*Your task*:
For the entries below, the expected answer is the line with "- 1.1574e-06 prot_P21695", the line with "- 7.8468e-07 prot_Q7Z2D5", and every line between them, exactly as written, and nothing more.

The data Block Start

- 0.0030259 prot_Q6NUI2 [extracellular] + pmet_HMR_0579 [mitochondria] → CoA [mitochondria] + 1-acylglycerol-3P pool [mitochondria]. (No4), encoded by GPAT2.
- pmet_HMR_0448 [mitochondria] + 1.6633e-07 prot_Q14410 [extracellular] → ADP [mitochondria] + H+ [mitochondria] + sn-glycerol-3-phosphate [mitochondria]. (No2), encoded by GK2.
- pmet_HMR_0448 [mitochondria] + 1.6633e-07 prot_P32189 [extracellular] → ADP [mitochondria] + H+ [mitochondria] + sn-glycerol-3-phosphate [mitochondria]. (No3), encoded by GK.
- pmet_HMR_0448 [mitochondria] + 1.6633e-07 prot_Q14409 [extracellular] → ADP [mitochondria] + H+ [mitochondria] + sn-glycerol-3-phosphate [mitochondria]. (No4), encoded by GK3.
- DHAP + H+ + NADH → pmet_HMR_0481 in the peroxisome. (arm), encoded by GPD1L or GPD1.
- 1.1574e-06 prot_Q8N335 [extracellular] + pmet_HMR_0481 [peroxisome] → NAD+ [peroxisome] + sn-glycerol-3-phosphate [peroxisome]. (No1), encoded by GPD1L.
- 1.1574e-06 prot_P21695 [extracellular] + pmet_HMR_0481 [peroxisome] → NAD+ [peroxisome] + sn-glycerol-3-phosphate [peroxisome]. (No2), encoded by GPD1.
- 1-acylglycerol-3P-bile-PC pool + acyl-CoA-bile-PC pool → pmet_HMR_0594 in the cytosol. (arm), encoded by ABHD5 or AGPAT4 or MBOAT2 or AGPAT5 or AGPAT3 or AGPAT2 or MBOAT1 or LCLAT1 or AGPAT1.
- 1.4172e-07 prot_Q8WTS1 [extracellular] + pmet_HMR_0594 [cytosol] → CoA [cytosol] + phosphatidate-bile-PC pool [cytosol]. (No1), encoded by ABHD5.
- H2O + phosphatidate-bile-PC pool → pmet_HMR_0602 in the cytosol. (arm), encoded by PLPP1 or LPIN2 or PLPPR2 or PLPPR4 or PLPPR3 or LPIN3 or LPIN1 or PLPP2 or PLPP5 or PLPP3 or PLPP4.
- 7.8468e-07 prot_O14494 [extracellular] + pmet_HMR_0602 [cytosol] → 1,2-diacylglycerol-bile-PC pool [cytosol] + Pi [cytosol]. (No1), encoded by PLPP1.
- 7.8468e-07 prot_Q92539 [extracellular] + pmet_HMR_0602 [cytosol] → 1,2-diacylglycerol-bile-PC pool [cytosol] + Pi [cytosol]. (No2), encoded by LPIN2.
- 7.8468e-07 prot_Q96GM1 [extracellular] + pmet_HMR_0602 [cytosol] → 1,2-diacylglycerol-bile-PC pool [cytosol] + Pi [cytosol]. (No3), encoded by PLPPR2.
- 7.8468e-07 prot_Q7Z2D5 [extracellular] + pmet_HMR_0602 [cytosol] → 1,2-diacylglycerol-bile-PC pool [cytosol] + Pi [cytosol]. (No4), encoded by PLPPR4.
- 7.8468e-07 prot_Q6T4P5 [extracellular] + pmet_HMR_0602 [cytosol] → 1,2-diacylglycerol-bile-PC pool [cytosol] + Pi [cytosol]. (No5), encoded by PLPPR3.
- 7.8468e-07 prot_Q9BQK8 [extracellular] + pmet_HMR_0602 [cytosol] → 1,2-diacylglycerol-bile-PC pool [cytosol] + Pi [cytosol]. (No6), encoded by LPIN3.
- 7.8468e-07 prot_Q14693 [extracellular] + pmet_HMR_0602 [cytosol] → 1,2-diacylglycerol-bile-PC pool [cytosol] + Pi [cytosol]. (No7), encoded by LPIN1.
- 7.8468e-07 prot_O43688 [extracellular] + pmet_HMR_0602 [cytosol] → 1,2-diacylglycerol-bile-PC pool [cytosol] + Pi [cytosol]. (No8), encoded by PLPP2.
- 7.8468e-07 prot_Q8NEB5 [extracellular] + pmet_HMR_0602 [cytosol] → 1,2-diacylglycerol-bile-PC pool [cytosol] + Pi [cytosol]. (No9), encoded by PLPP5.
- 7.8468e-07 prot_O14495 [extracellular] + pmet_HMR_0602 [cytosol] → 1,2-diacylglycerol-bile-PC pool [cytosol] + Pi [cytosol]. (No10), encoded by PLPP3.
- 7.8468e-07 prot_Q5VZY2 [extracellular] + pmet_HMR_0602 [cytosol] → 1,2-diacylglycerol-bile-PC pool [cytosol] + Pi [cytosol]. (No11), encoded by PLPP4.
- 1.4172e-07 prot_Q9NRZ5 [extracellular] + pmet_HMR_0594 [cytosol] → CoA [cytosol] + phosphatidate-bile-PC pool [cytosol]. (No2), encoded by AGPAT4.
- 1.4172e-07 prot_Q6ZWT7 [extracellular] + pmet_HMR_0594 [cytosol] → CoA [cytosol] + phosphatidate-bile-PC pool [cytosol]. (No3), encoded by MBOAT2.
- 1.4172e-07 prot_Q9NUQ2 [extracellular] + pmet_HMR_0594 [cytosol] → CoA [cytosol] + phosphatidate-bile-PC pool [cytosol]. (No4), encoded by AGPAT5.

The data Block End

*Response to this exercise*:
- 1.1574e-06 prot_P21695 [extracellular] + pmet_HMR_0481 [peroxisome] → NAD+ [peroxisome] + sn-glycerol-3-phosphate [peroxisome]. (No2), encoded by GPD1.
- 1-acylglycerol-3P-bile-PC pool + acyl-CoA-bile-PC pool → pmet_HMR_0594 in the cytosol. (arm), encoded by ABHD5 or AGPAT4 or MBOAT2 or AGPAT5 or AGPAT3 or AGPAT2 or MBOAT1 or LCLAT1 or AGPAT1.
- 1.4172e-07 prot_Q8WTS1 [extracellular] + pmet_HMR_0594 [cytosol] → CoA [cytosol] + phosphatidate-bile-PC pool [cytosol]. (No1), encoded by ABHD5.
- H2O + phosphatidate-bile-PC pool → pmet_HMR_0602 in the cytosol. (arm), encoded by PLPP1 or LPIN2 or PLPPR2 or PLPPR4 or PLPPR3 or LPIN3 or LPIN1 or PLPP2 or PLPP5 or PLPP3 or PLPP4.
- 7.8468e-07 prot_O14494 [extracellular] + pmet_HMR_0602 [cytosol] → 1,2-diacylglycerol-bile-PC pool [cytosol] + Pi [cytosol]. (No1), encoded by PLPP1.
- 7.8468e-07 prot_Q92539 [extracellular] + pmet_HMR_0602 [cytosol] → 1,2-diacylglycerol-bile-PC pool [cytosol] + Pi [cytosol]. (No2), encoded by LPIN2.
- 7.8468e-07 prot_Q96GM1 [extracellular] + pmet_HMR_0602 [cytosol] → 1,2-diacylglycerol-bile-PC pool [cytosol] + Pi [cytosol]. (No3), encoded by PLPPR2.
- 7.8468e-07 prot_Q7Z2D5 [extracellular] + pmet_HMR_0602 [cytosol] → 1,2-diacylglycerol-bile-PC pool [cytosol] + Pi [cytosol]. (No4), encoded by PLPPR4.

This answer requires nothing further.